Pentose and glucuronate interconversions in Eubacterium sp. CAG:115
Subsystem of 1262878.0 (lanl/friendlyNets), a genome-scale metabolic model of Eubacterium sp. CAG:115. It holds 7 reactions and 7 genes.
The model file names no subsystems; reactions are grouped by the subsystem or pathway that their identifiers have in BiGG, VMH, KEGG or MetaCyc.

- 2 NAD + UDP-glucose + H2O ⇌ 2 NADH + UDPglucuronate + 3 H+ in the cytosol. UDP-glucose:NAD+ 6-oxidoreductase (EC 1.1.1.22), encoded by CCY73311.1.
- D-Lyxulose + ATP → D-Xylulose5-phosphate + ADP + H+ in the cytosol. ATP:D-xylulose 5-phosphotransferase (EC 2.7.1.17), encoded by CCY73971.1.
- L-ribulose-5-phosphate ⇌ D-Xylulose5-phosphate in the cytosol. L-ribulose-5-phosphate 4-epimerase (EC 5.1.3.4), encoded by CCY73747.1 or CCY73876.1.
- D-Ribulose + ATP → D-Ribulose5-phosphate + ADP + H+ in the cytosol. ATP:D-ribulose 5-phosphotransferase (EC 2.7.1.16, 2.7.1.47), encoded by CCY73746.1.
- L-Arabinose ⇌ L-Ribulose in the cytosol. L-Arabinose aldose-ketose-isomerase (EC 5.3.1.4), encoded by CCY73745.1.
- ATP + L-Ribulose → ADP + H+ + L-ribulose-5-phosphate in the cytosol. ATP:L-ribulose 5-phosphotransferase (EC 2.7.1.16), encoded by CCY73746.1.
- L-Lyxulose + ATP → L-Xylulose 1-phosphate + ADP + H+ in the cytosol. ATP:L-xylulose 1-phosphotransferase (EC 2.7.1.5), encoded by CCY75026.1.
● ● ● ● ● ● ●
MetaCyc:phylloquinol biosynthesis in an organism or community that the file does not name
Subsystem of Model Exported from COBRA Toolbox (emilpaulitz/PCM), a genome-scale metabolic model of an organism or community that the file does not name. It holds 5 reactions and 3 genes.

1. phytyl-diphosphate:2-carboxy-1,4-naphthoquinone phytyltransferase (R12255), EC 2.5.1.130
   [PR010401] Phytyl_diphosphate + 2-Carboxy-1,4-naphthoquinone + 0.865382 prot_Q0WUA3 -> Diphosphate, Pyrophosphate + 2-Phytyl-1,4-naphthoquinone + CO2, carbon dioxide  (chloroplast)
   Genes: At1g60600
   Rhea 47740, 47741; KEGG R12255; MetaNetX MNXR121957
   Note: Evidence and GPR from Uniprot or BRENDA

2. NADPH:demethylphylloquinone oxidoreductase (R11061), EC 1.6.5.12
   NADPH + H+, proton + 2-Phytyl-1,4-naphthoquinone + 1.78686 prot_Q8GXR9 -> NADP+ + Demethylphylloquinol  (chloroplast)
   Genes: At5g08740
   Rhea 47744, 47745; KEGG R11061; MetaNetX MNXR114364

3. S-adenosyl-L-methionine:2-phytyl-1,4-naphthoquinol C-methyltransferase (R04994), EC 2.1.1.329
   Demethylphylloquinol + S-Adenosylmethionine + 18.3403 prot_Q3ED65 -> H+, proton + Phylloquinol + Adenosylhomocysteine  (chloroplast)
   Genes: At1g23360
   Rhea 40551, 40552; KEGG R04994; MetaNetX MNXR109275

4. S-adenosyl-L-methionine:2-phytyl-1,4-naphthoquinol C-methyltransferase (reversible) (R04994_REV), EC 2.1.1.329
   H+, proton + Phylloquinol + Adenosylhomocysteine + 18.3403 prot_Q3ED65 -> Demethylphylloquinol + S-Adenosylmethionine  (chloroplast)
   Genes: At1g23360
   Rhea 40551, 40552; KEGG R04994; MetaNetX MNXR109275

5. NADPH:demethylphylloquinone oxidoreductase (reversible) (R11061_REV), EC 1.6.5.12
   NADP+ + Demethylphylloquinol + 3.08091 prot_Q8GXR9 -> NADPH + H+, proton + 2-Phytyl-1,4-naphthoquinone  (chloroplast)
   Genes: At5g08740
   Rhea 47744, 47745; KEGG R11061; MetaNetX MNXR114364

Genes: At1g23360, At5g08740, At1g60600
● ● ● ● ● ● ●
[WHAT THE EXERCISE ASKS]: There is a line with "Pentose and glucuronate" and a line with "Subsystem of 1262878.0" above. Copy exactly those two lines and all lines between them, with nothing else.

[TASK RESULT]:
Pentose and glucuronate interconversions in Eubacterium sp. CAG:115
Subsystem of 1262878.0 (lanl/friendlyNets), a genome-scale metabolic model of Eubacterium sp. CAG:115. It holds 7 reactions and 7 genes.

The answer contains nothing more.